Before and After: For $150, an Underutilized Closet Becomes a Hideaway Kids’ Crafting Area
Kids’ crafts — both where to do them and where to store and display them — can be a question mark for families with prolific young painters, sculptors, and illustrators. If this sounds familiar, check out these 20 ideas for organizing and storing artwork, and these 22 craft ideas made from recyclables (for adding to your little one’s body of work, of course). Then, take a gander at Elise Hay’s (@organizedsanctuaries) kids’ art “cloffice.”
WFH closets-turned-offices for adults were “so 2021,” Elise jokes on her blog. “Here’s an updated version that will keep your whole family happy this year and beyond: a kids’ art ‘cloffice,’” she says.
Before her project, this closet in her kids’ playroom served as an extra pantry. “But it was in the middle of the playroom, so that use really didn’t make any sense!” Elise says. It had one shelf, one long rod across the top, and a wire shelf that the Hay family used to store food.
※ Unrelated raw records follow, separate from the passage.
GO term: macrophage activation involved in immune response
Species: Rattus norvegicus
Database: Gene Ontology annotations
Description: A change in morphology and behavior of a macrophage resulting from exposure to a cytokine, chemokine, cellular ligand, or soluble factor, leading to the initiation or perpetuation of an immune response.
Identifier: GO:0002281
Synonyms: macrophage polarization involved in immune response
Parent terms: is a leukocyte activation involved in immune response; is a macrophage activation; part of myeloid cell activation involved in immune response
Child terms with annotated genes: microglial cell activation involved in immune response (5)
Aspect: biological process
Evidence codes: IBA biological aspect of ancestor; IDA direct assay; IEA electronic annotation; ISO sequence orthology; ISS sequence or structural similarity

Genes annotated directly (6):
- Sbno2 (strawberry notch homolog 2): involved in, IBA; IEA; ISO
- Dysf (dysferlin): acts upstream of or within, ISO | involved in, IEA
- Lbp (lipopolysaccharide binding protein): involved in, ISS; IBA; ISO
- Syk (spleen associated tyrosine kinase): involved in, ISS; IBA; ISO
- Ifnb1 (interferon beta 1): involved in, IDA PMID:10496312
- Ifi35 (interferon-induced protein 35): involved in, IEA; ISO

Genes annotated directly: involved in, ISO (8):
- Havcr2 (hepatitis A virus cellular receptor 2)
- Hmgb1 (high mobility group box 1)
- Ifng (interferon gamma)
- Il33 (interleukin 33)
- Nmi (N-myc (and STAT) interactor)
- Plcg2 (phospholipase C, gamma 2)
- Tnf (tumor necrosis factor)
- Tyrobp (transmembrane immune signaling adaptor Tyrobp)

Genes annotated directly: acts upstream of or within, ISO (4):
- Prkce (protein kinase C, epsilon)
- Sucnr1 (succinate receptor 1)
- Ticam1 (TIR domain containing adaptor molecule 1)
- Trex1 (three prime repair exonuclease 1)

Further genes annotated to more specific terms (3):
Cx3cr1 Grn Trem2
TO-901317
Homo sapiens, DGIdb

Targets (12):
- NR1H3 (nuclear receptor subfamily 1 group H member 3): agonist; DTC, GuideToPharmacology
- NFE2L2 (NFE2 like bZIP transcription factor 2): DTC
- PPARA (peroxisome proliferator activated receptor alpha): DTC
- ATXN2 (ataxin 2): DTC
- RXRA (retinoid X receptor alpha): DTC
- RORA (RAR related orphan receptor A): agonist; DTC, GuideToPharmacology
- TARDBP (TAR DNA binding protein): DTC
- NR3C1 (nuclear receptor subfamily 3 group C member 1): DTC
- NR1H4 (nuclear receptor subfamily 1 group H member 4): DTC
- AR (androgen receptor): DTC
- NR1H2 (nuclear receptor subfamily 1 group H member 2): agonist; DTC, GuideToPharmacology
- RORC (RAR related orphan receptor C): agonist; DTC, GuideToPharmacology
# IMAGe syndrome

Organism: Danio rerio
Source: Alliance of Genome Resources disease annotations
Evidence codes: IEA electronic annotation

A syndrome that is characterized by intrauterine growth restriction, metaphyseal dysplasia, adrenal hypoplasia congenita, genital abnormalities and has material basis in heterozygous mutation in the CDKN1C gene.

Associated genes (2):
- cdkn1ca (cyclin dependent kinase inhibitor 1Ca): implicated via orthology, IEA based on CDKN1C (Hsa)
- cdkn1cb (cyclin dependent kinase inhibitor 1Cb): implicated via orthology, IEA based on CDKN1C (Hsa)

Identifier: DOID:0050885
Synonyms: Adrenal Hypoplasia, Cytomegalic Type; IMAGE; intrauterine growth restriction, metaphyseal dysplasia, adrenal hypoplasia congenita, genital abnormalities; intrauterine growth retardation, metaphyseal dysplasia, adrenal hypoplasia congenita, and genital anomalies
Parent terms: is a syndrome; is a osteochondrodysplasia; is a Urogenital Abnormalities; is a Fetal Growth Retardation; is a Adrenal Insufficiency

In a two-week, $150 project, Elise took down the existing closet features and added a floating desk and a floating shelf to make the space much more functional — both DIY “firsts” for her, for which she relied on YouTube tutorials for help. She demoed the existing rod and bowing shelf, patched holes in the walls, painted the walls and ceiling white — to make the space appear larger, she says — and built the desks and shelves out of 2x2s and plywood. She stained the desk using a leftover wood stain from a previous project and followed it with a protective sealer.
The most important part of the project was being exact with her measurements. “Building a floating desk and shelves requires some thought,” Elise says. She toyed with how high to place the shelves, especially knowing that this was going to be used by kids. “I didn’t want anything too high, but I also wanted this space to be able to grow with them,” she says. Elise knew she wanted the desk to be about 2-feet deep so the bifold doors would close with the chairs still inside the closet, and she ended up mounting the desk a little lower than halfway up the wall. For the shelves, she went with 5-inch depth, as she prefers shallow shelving for smaller items (like markers, pencils, and other craft supplies).
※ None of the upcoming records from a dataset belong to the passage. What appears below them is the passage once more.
Relations of Homo sapiens FRS3 in curated interaction databases, through Pathway Commons

FRS3 interacts with ACTMAP (IntAct/BioGRID) [PMID 32296183]; ADAMTSL4 (IntAct/BioGRID) [PMID 25416956]; AKAP8L (IntAct) [PMID 32296183]; ANAPC11 (IntAct/BioGRID) [PMID 32296183]; ANKRD55 (IntAct/BioGRID) [PMID 32296183]; ATF3 (HPRD) [PMID 16169070]; ATP23 (IntAct/BioGRID) [PMID 32296183]; AURKA (HPRD) [PMID 14602875]; AURKB (HPRD) [PMID 14602875]; BLZF1 (IntAct/BioGRID) [PMID 32296183]; BMPR2 (BioGRID/HPRD) [PMID 15188402]; C22orf39 (IntAct/BioGRID) [PMID 32296183]; CATSPER1 (IntAct/BioGRID) [PMID 32296183]; CBL (BioGRID) [PMID 23279575]; CBY2 (IntAct/BioGRID) [PMID 25416956]; CCDC33 (BioGRID) [PMID 32296183]; CCN3 (IntAct/BioGRID) [PMID 32296183]; CD2AP (BioGRID) [PMID 23279575]; CDPF1 (IntAct/BioGRID) [PMID 32296183]; CFAP68 (IntAct/BioGRID) [PMID 32296183]; COL8A1 (IntAct/BioGRID) [PMID 32296183]; COPS3 (IntAct/BioGRID) [PMID 32296183]; CREB5 (IntAct/BioGRID) [PMID 32296183]; CYSRT1 (IntAct/BioGRID) [PMID 32296183]; DCDC2B (IntAct/BioGRID) [PMID 32296183].
FRS3 interacts with DDX5 (BioGRID) [PMID 25814554]; DMRT3 (IntAct/BioGRID) [PMID 32296183]; DPEP2NB (IntAct/BioGRID) [PMID 32296183]; ECM1 (IntAct/BioGRID) [PMID 32296183]; ELAVL1 (BioGRID) [PMID 19322201]; ERBB2 (BioGRID) [PMID 23279575]; ESM1 (IntAct/BioGRID) [PMID 32296183]; FGFR1 (BIND/BioGRID/HPRD) [PMID 9660748, 10629055]; GATA1 (IntAct/BioGRID) [PMID 25416956, 32296183]; GPRIN2 (BioGRID) [PMID 32296183]; GRB14 (IntAct/BioGRID) [PMID 25814554]; GRB2 (HPRD) [PMID 11432792]; HCK (IntAct/BioGRID) [PMID 25814554]; HOXA1 (IntAct/BioGRID) [PMID 32296183]; HOXD12 (IntAct/BioGRID) [PMID 32296183]; ID2 (IntAct/BioGRID) [PMID 32296183]; ID3 (IntAct/BioGRID) [PMID 32296183]; IKZF3 (IntAct/BioGRID) [PMID 32296183]; INCA1 (IntAct/BioGRID) [PMID 32296183]; ISY1 (IntAct/BioGRID) [PMID 32296183]; ITGB1 (BIND) [PMID 10629055]; KARS1 (IntAct/HPRD) [PMID 16169070]; KATNBL1 (IntAct/BioGRID) [PMID 32296183]; KCNJ5-AS1 (IntAct/BioGRID) [PMID 32296183]; KIAA0408 (IntAct/BioGRID) [PMID 32296183].
FRS3 interacts with KPRP (IntAct/BioGRID) [PMID 32296183]; KRT31 (IntAct/BioGRID) [PMID 32296183]; KRT33B (IntAct/BioGRID) [PMID 32296183]; KRT34 (IntAct/BioGRID) [PMID 32296183]; KRT35 (IntAct/BioGRID) [PMID 32296183]; KRT76 (IntAct/BioGRID) [PMID 32296183]; KRTAP1-1 (IntAct/BioGRID) [PMID 32296183]; KRTAP10-8 (IntAct/BioGRID) [PMID 32296183]; KRTAP11-1 (IntAct/BioGRID) [PMID 32296183]; KRTAP3-1 (IntAct/BioGRID) [PMID 32296183]; KRTAP3-2 (IntAct/BioGRID) [PMID 32296183]; KRTAP6-2 (IntAct/BioGRID) [PMID 32296183]; LINGO1 (IntAct/BioGRID) [PMID 32296183]; LRRC18 (IntAct/BioGRID) [PMID 32296183]; MAPK1 (HPRD) [PMID 15485655]; MATK (IntAct/BioGRID) [PMID 25814554]; MBD3L1 (IntAct/BioGRID) [PMID 32296183]; MIIP (IntAct/BioGRID) [PMID 32296183]; NADSYN1 (IntAct/BioGRID) [PMID 32296183]; NBPF19 (BioGRID) [PMID 32296183]; NDC80 (HPRD) [PMID 14602875, 14699129]; NOTCH2NLA (IntAct/BioGRID) [PMID 25416956, 32296183]; NOTCH2NLC (IntAct) [PMID 32296183]; NTRK1 (BIND/HPRD) [PMID 10629055]; NUMB (IntAct/BioGRID) [PMID 25814554].
FRS3 interacts with PCSK5 (IntAct/BioGRID) [PMID 32296183]; PDLIM7 (IntAct/BioGRID) [PMID 32296183]; PIH1D2 (IntAct/BioGRID) [PMID 32296183]; PIK3R3 (IntAct/BioGRID) [PMID 25814554]; PLB1 (IntAct/BioGRID) [PMID 32296183]; PLLP (IntAct/BioGRID) [PMID 32296183]; PLSCR1 (IntAct/BioGRID) [PMID 25416956]; POF1B (IntAct/BioGRID) [PMID 32296183]; PRDM6 (IntAct/BioGRID) [PMID 32296183]; PRKCI (BIND/HPRD) [PMID 10383403]; PTPN11 (IntAct/HPRD) [PMID 11432792]; RFX6 (IntAct/BioGRID) [PMID 25416956, 32296183]; RIMBP3 (IntAct) [PMID 32296183]; RIMBP3C (BioGRID) [PMID 32296183]; RND1 (HPRD) [PMID 15738000]; SAXO4 (IntAct/BioGRID) [PMID 32296183]; SCNM1 (IntAct/BioGRID) [PMID 32296183]; SH2B1 (IntAct/BioGRID) [PMID 25814554]; SH3KBP1 (BioGRID) [PMID 23279575]; SHANK3 (IntAct/BioGRID) [PMID 21653829]; SLAIN1 (IntAct/BioGRID) [PMID 32296183]; SLC22A18AS (IntAct/BioGRID) [PMID 32296183]; SOCS4 (IntAct/BioGRID) [PMID 25814554]; SOCS6 (IntAct/BioGRID) [PMID 25814554]; SPAG8 (IntAct) [PMID 32296183].
FRS3 interacts with SPATA12 (IntAct/BioGRID) [PMID 32296183]; SPC24 (HPRD) [PMID 14699129]; SPC25 (HPRD) [PMID 14699129]; SPRY2 (IntAct/BioGRID) [PMID 25416956]; STH (IntAct/BioGRID) [PMID 32296183]; STK16 (IntAct/BioGRID) [PMID 32296183]; TCF4 (IntAct/BioGRID) [PMID 25416956]; TCP10L (IntAct/BioGRID) [PMID 32296183]; TGM7 (IntAct/BioGRID) [PMID 32296183]; TLE5 (IntAct/BioGRID) [PMID 25416956, 32296183]; TNS1 (IntAct/BioGRID) [PMID 25814554]; TRAF4 (IntAct/BioGRID) [PMID 32296183]; TRIP6 (IntAct/BioGRID) [PMID 25416956, 32296183]; TSC1 (IntAct/BioGRID) [PMID 32296183]; TSGA10IP (IntAct/BioGRID) [PMID 32296183]; TSPAN4 (IntAct/BioGRID) [PMID 32296183]; UNKL (IntAct/BioGRID) [PMID 32296183]; VASP (IntAct/BioGRID) [PMID 25814554]; VGLL3 (IntAct/BioGRID) [PMID 32296183]; WDR83 (IntAct/BioGRID) [PMID 32296183]; WWOX (IntAct/BioGRID) [PMID 32296183]; YPEL3 (BioGRID) [PMID 32296183]; ZFP90 (IntAct) [PMID 32296183]; ZMIZ2 (IntAct/BioGRID) [PMID 32296183]; ZNF124 (IntAct/BioGRID) [PMID 32296183].
FRS3 interacts with ZNF417 (IntAct/BioGRID) [PMID 32296183]; ZNF438 (IntAct/BioGRID) [PMID 32296183]; ZNF446 (IntAct/BioGRID) [PMID 32296183]; ZNF552 (IntAct/BioGRID) [PMID 32296183]; ZNF69 (IntAct/BioGRID) [PMID 32296183]; ZSCAN30 (IntAct/BioGRID) [PMID 32296183].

The most difficult part was dealing with previous water damage (and therefore lots of holes) during the demo stage, thanks to a bathroom on the other side of the closet wall. “That added a bit of extra work to the project to repair the crumbling wall,” Elise says.
After the walls were repaired, the shelves were added, and the desk was installed, Elise added a gallery wall to finish off the space. “I wanted a place to display their art, so having big blank walls was a value add,” Elise says.
The “new” desk chairs are from Habitat for Humanity ReStore, and the storage for colored pencils and books on the sides of the desk are actually IKEA spice racks. Elise still plans to reupholster the chairs, but she’s proud of how far the closet has come. Her best DIY advice? “Don’t feel like your DIY needs to match anyone else’s or be Instagrammable,” she says, adding that she made plenty of mistakes as she went, like dripping paint during the painting process and making small cutting mistakes here and there.
“Embrace the imperfections, and know that your efforts are incredible,” Elise says. She loves this functional, DIY-friendly zone she’s created for her family, and her favorite touch is the framed artwork.
“Having them create more art filled with inspiration from past work is motivating and supportive,” she says. “It’s one of their favorite spaces in our house, and I love that I created it for them.”